:: DATA RECORDS ::
---+---
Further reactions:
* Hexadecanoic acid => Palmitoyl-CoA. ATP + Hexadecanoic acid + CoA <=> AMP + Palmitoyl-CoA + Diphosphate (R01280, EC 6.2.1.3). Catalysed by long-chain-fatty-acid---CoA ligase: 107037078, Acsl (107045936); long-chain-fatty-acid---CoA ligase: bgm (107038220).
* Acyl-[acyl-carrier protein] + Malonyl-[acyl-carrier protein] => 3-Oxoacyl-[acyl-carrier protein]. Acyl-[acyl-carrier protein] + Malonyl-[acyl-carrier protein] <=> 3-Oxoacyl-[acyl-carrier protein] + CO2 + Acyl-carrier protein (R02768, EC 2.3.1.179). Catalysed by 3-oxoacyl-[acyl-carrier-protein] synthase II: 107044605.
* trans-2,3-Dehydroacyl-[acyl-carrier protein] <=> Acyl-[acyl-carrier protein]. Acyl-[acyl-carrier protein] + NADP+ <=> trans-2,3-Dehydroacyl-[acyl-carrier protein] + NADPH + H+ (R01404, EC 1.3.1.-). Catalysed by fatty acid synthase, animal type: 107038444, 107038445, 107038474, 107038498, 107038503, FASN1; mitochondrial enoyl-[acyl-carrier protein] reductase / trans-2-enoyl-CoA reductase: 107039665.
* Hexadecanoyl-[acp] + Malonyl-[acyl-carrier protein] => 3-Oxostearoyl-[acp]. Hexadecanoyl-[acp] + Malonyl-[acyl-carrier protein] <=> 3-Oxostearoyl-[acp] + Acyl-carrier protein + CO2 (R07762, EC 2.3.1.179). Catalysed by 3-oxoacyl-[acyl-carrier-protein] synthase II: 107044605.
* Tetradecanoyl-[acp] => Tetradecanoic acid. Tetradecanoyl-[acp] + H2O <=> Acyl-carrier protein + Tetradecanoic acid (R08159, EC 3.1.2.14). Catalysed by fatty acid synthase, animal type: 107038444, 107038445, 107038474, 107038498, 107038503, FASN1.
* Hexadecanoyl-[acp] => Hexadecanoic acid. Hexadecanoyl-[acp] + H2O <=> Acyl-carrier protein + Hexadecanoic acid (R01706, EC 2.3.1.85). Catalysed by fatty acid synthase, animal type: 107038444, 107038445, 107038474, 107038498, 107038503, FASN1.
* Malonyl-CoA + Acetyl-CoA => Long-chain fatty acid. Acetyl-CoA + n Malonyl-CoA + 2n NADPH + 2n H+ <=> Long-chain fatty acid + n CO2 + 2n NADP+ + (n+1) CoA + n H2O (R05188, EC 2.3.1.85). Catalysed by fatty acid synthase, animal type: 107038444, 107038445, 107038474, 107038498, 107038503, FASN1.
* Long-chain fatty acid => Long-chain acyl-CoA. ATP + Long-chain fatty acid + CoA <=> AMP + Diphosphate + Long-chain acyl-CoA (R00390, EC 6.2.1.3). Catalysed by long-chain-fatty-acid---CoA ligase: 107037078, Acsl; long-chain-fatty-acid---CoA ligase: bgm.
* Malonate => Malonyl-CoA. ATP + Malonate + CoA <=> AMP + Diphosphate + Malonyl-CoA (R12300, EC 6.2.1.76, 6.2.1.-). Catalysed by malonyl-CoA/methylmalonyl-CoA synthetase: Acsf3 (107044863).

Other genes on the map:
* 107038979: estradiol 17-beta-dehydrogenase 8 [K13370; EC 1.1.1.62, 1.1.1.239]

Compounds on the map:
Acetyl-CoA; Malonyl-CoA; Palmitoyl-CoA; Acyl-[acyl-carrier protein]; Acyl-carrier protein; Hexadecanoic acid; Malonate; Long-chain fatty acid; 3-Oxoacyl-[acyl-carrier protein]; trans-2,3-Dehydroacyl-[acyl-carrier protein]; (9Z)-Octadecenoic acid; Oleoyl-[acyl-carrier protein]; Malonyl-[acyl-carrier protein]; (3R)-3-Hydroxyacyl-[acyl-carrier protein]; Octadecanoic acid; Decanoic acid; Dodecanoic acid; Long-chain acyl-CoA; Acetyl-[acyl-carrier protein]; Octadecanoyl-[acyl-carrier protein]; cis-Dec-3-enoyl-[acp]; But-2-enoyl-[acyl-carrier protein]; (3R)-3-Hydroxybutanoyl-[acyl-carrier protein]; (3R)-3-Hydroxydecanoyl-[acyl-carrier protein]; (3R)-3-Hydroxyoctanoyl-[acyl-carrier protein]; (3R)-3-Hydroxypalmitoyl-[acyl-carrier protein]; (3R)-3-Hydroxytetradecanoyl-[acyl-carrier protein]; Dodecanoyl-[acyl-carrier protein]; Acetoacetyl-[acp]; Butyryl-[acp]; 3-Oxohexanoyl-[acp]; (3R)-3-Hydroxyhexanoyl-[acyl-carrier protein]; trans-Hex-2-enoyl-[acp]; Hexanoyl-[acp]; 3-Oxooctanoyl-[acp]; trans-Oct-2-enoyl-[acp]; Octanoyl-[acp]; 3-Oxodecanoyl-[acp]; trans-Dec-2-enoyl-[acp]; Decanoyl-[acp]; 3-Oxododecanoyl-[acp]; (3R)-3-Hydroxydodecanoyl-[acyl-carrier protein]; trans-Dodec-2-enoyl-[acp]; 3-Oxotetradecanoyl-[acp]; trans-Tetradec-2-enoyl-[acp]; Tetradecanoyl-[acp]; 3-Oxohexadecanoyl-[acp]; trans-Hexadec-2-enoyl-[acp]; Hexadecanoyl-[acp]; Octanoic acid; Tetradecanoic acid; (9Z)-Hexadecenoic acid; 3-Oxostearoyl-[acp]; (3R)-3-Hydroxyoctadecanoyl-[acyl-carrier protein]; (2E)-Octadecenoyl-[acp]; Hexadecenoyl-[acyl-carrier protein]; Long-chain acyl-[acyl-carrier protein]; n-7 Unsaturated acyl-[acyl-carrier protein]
---+---
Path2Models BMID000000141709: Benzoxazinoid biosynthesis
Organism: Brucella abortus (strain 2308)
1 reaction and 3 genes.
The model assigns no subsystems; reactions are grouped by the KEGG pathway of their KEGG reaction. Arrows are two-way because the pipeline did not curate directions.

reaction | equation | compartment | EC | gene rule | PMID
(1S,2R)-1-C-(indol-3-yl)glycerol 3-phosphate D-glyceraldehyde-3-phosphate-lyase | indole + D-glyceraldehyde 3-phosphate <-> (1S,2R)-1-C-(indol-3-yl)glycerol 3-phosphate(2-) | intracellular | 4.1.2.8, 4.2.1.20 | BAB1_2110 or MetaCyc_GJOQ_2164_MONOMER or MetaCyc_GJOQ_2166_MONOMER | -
---+---
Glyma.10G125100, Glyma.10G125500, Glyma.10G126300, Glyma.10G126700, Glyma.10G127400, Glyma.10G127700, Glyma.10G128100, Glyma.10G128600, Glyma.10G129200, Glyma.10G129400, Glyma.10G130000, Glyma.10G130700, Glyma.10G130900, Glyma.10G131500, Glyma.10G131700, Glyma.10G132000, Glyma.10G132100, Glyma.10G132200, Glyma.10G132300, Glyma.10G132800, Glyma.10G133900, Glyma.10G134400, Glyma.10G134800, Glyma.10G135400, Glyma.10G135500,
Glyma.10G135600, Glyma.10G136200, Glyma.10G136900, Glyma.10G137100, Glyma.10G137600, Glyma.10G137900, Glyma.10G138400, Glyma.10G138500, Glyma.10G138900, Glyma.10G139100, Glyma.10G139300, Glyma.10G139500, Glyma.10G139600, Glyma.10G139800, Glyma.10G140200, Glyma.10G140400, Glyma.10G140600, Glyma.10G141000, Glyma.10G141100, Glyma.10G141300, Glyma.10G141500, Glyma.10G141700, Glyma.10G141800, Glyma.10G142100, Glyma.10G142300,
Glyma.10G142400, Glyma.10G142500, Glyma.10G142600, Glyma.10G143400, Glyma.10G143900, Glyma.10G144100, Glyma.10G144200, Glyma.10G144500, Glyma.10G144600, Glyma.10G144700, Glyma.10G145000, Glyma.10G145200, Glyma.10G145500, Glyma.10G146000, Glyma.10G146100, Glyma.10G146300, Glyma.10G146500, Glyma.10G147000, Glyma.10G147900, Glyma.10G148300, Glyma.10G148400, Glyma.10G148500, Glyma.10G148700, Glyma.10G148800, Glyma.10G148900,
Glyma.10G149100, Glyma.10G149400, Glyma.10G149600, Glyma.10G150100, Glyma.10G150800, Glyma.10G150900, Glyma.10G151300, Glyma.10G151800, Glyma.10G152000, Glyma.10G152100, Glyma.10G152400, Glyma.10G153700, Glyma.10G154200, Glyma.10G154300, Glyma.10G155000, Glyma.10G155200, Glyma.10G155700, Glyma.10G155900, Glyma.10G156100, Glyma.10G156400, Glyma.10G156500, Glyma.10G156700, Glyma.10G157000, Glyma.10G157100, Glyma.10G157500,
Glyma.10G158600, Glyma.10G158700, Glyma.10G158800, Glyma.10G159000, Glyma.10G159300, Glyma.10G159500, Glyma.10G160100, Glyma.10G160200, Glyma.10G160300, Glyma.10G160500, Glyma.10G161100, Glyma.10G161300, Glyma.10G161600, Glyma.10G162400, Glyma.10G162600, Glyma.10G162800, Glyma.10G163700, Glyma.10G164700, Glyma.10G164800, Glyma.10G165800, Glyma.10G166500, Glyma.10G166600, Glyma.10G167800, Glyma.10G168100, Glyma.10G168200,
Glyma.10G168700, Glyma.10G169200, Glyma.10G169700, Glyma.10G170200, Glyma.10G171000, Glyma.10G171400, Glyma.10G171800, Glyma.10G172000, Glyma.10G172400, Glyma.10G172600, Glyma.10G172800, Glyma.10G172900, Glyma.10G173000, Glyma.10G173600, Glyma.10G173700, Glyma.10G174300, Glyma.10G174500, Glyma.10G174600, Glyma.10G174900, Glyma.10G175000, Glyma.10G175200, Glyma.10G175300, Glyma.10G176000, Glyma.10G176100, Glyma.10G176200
---+---
:: WORK INSTRUCTION ::
Tell how many lines of the data above include the string "reactions", with no other text in the answer.

:: TASK RESPONSE ::
2